Natural selection is often compared to a force, acting on "units". Scientists argue over whether the units of evolution are individuals, populations, or individual genes. This is what gives scientists fits when they try to find explanations for the possibility that certain bacteria (and maybe more) can control the rate at which they mutate. But the comparison to a force is just that. Natural selection is not a force at all; it is a vast collection of life stories that can sometimes be viewed in terms of forces, but sometimes not.

Genetic advances have brought some clarity and some confusion to the study of evolution. For example, we can analyze genotypes of different species, and trace them back to common ancestors. But sometimes what these new techniques show is evidence of more complex histories than had been previously thought. For example, we now know that "horizontal gene transfer," the exchange of genetic material between two members of different species, has been much more common than supposed. According to findings from the Human Genome Project, hundreds of your genes have been inherited from bacterial invaders in your ancestors' pasts. We also know that sometimes genetic change can be quite dramatic. Two species of Himalayan deer are nearly identical, though their chromosomes are very distinct. They may have become species through a random genetic event, rather than through slow evolution. Each of these findings presents challenges to the simple, classic, picture of evolution as the accumulation of small mutations in the march of progress.

Taxonomy
An early insight in biology was that species could be classified into separate phyla, orders, families and so on, and that family relationships could be seen among members of a particular branch. Other classification systems work quite well to organize information. Addresses, for example, can be readily classified geographically: by continent, nation, state, city, and so on, with each level strictly comparable to the level above in organization and complexity.

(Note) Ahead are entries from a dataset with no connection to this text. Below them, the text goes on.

Organism: Mus musculus
Source: miEAA, GO Annotations indirect mature

microRNAs (189):
mmu-miR-203-3p, mmu-miR-467g, mmu-miR-223-3p, mmu-miR-467f, mmu-miR-130b-3p, mmu-miR-136-5p, mmu-let-7b-5p, mmu-miR-1306-5p, mmu-miR-204-5p, mmu-miR-150-5p, mmu-miR-664-3p, mmu-miR-3064-5p, mmu-miR-1897-5p, mmu-miR-329-3p, mmu-miR-543-3p, mmu-miR-742-3p, mmu-miR-126a-5p, mmu-miR-377-3p, mmu-miR-129-1-3p, mmu-miR-98-5p, mmu-let-7g-5p, mmu-miR-10a-5p, mmu-miR-764-5p, mmu-miR-410-3p, mmu-miR-344e-3p,
mmu-miR-1264-3p, mmu-miR-466p-5p, mmu-miR-7b-5p, mmu-miR-466l-5p, mmu-miR-135b-5p, mmu-miR-677-5p, mmu-miR-8103, mmu-miR-34b-5p, mmu-miR-544-5p, mmu-miR-3098-5p, mmu-miR-431-5p, mmu-miR-101b-3p, mmu-miR-692, mmu-miR-466b-3p, mmu-miR-425-5p, mmu-miR-7a-2-3p, mmu-miR-466f-3p, mmu-miR-3074-5p, mmu-miR-669b-5p, mmu-miR-149-5p, mmu-miR-298-5p, mmu-miR-301b-3p, mmu-miR-124-3p, mmu-let-7c-5p, mmu-miR-3083-5p,
mmu-miR-541-5p, mmu-miR-7a-1-3p, mmu-miR-3085-3p, mmu-miR-669m-3p, mmu-miR-5110, mmu-miR-466d-3p, mmu-miR-340-5p, mmu-miR-195a-5p, mmu-miR-429-3p, mmu-miR-129-5p, mmu-miR-804, mmu-miR-297a-5p, mmu-miR-691, mmu-miR-3065-5p, mmu-miR-466q, mmu-miR-741-3p, mmu-miR-1195, mmu-miR-466k, mmu-miR-669f-5p, mmu-miR-5127, mmu-miR-466n-3p, mmu-miR-34a-5p, mmu-miR-5104, mmu-miR-5125, mmu-miR-344d-3p,
mmu-miR-30e-5p, mmu-miR-335-3p, mmu-miR-105, mmu-miR-1199-5p, mmu-miR-5121, mmu-miR-5101, mmu-miR-669k-3p, mmu-miR-3097-5p, mmu-miR-3473a, mmu-let-7a-5p, mmu-miR-669l-5p, mmu-miR-3086-3p, mmu-miR-29b-2-5p, mmu-let-7i-5p, mmu-miR-135a-5p, mmu-miR-194-5p, mmu-miR-675-3p, mmu-miR-1896, mmu-miR-875-3p, mmu-miR-3112-5p, mmu-miR-384-3p, mmu-miR-669p-5p, mmu-miR-686, mmu-miR-466e-3p, mmu-miR-882,
mmu-miR-297c-5p, mmu-let-7d-5p, mmu-miR-19b-3p, mmu-miR-33-5p, mmu-miR-15a-5p, mmu-miR-374b-5p, mmu-miR-511-3p, mmu-miR-687, mmu-miR-181a-5p, mmu-miR-3094-5p, mmu-miR-466d-5p, mmu-miR-669e-5p, mmu-miR-1971, mmu-miR-10b-5p, mmu-miR-449a-5p, mmu-miR-1904, mmu-miR-3110-5p, mmu-miR-3057-5p, mmu-miR-466i-5p, mmu-miR-669h-3p, mmu-miR-1981-5p, mmu-miR-883b-5p, mmu-miR-1187, mmu-miR-503-5p, mmu-miR-16-5p,
mmu-miR-3078-5p, mmu-miR-324-3p, mmu-miR-5128, mmu-miR-26a-5p, mmu-miR-205-5p, mmu-miR-181c-5p, mmu-miR-9-5p, mmu-miR-3105-3p, mmu-miR-466i-3p, mmu-miR-2136, mmu-miR-129-2-3p, mmu-miR-466c-3p, mmu-miR-210-3p, mmu-miR-188-5p, mmu-miR-3473b, mmu-miR-27a-3p, mmu-miR-153-3p, mmu-miR-369-3p, mmu-miR-497a-5p, mmu-miR-1961, mmu-miR-122-5p, mmu-miR-297b-3p, mmu-miR-669a-5p, mmu-miR-17-5p, mmu-miR-3098-3p,
mmu-miR-376b-3p, mmu-miR-362-5p, mmu-miR-712-5p, mmu-miR-451a, mmu-miR-665-3p, mmu-miR-3089-5p, mmu-miR-1192, mmu-miR-1942, mmu-miR-592-5p, mmu-miR-1943-5p, mmu-miR-694, mmu-miR-3473c, mmu-let-7e-5p, mmu-miR-706, mmu-miR-495-3p, mmu-miR-669c-3p, mmu-miR-218-5p, mmu-miR-297b-5p, mmu-miR-181b-5p, mmu-miR-362-3p, mmu-miR-466a-5p, mmu-miR-466a-3p, mmu-miR-466p-3p, mmu-miR-181d-5p, mmu-miR-3071-5p,
mmu-miR-466n-5p, mmu-miR-1198-5p, mmu-miR-185-5p, mmu-miR-876-5p, mmu-miR-1933-3p, mmu-miR-339-5p, mmu-miR-466e-5p, mmu-miR-3967, mmu-let-7f-5p, mmu-miR-758-3p, mmu-miR-24-3p, mmu-miR-3074-2-3p, mmu-miR-190a-5p, mmu-miR-669f-3p

microRNA set: intracellular calcium ion homeostasis (GO:0006874)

However, trying to create classifications that can handle all individuals of all plant and animal species (not to mention trying to account for sub-species and races) presents some confusing conundra. The Linnean classification system contains an implicit comparison between species and ideal Platonic "types." But as usual, the world is hardly so tidy. By some definitions, a single individual can belong to two separate species. Other definitions create species where two members may have less in common with each other than with members of other species. One classic case is of a few species of seabirds whose range is at some distance from either pole. Travelling at a constant latitude, neighboring populations of these birds can interbreed, but the ones across the pole from each other cannot. These appear to be different species, but there is no good place to draw the line between them. Similar situations are known to exist in many varieties of insects.

Advances in genetic techniques provide some insight into taxonomy. Actually, as is typically the case, the advances are making some details clearer at the expense of the clarity of the whole picture. For example, there is currently no way to predict from genes alone whether two animals are from different species. In many cases, the genetic variation within a species is greater than the average variation between one species and a near neighbor.

In a constantly evolving world, where continua are the norm, platonic ideals are seldom seen, and the definition of "species" even for animals like beavers--or people--is not nearly as clear as it once seemed.

Evolutionary Psychology
In spite of the new understanding of genetics and the mechanics of evolution, a species of evolutionary hard-liners lives on. These are the evolutionary psychologists, who seek to uncover the structure of the brain by inferring the evolutionary purpose of different "modules" within the brain. A popular metaphor used by evolutionary psychologists is that a baby's brain is sort of a "swiss-army knife", with separate modules designed especially for different tasks.

But there are only shaky reasons to believe that many of the uses to which we put our brains have existed long enough for evolution to have been a factor. We speak, and other animals do not, so there are physical differences, which presumably were subject to evolutionary pressures. But the assumption that we can explain all of speech by appeal to biological evolution is simply an analysis led by a hard-line devotion to natural selection as the only mechanism of evolution. Many forces conspired to evolve us, and progressively refined adaptation to circumstances is only one.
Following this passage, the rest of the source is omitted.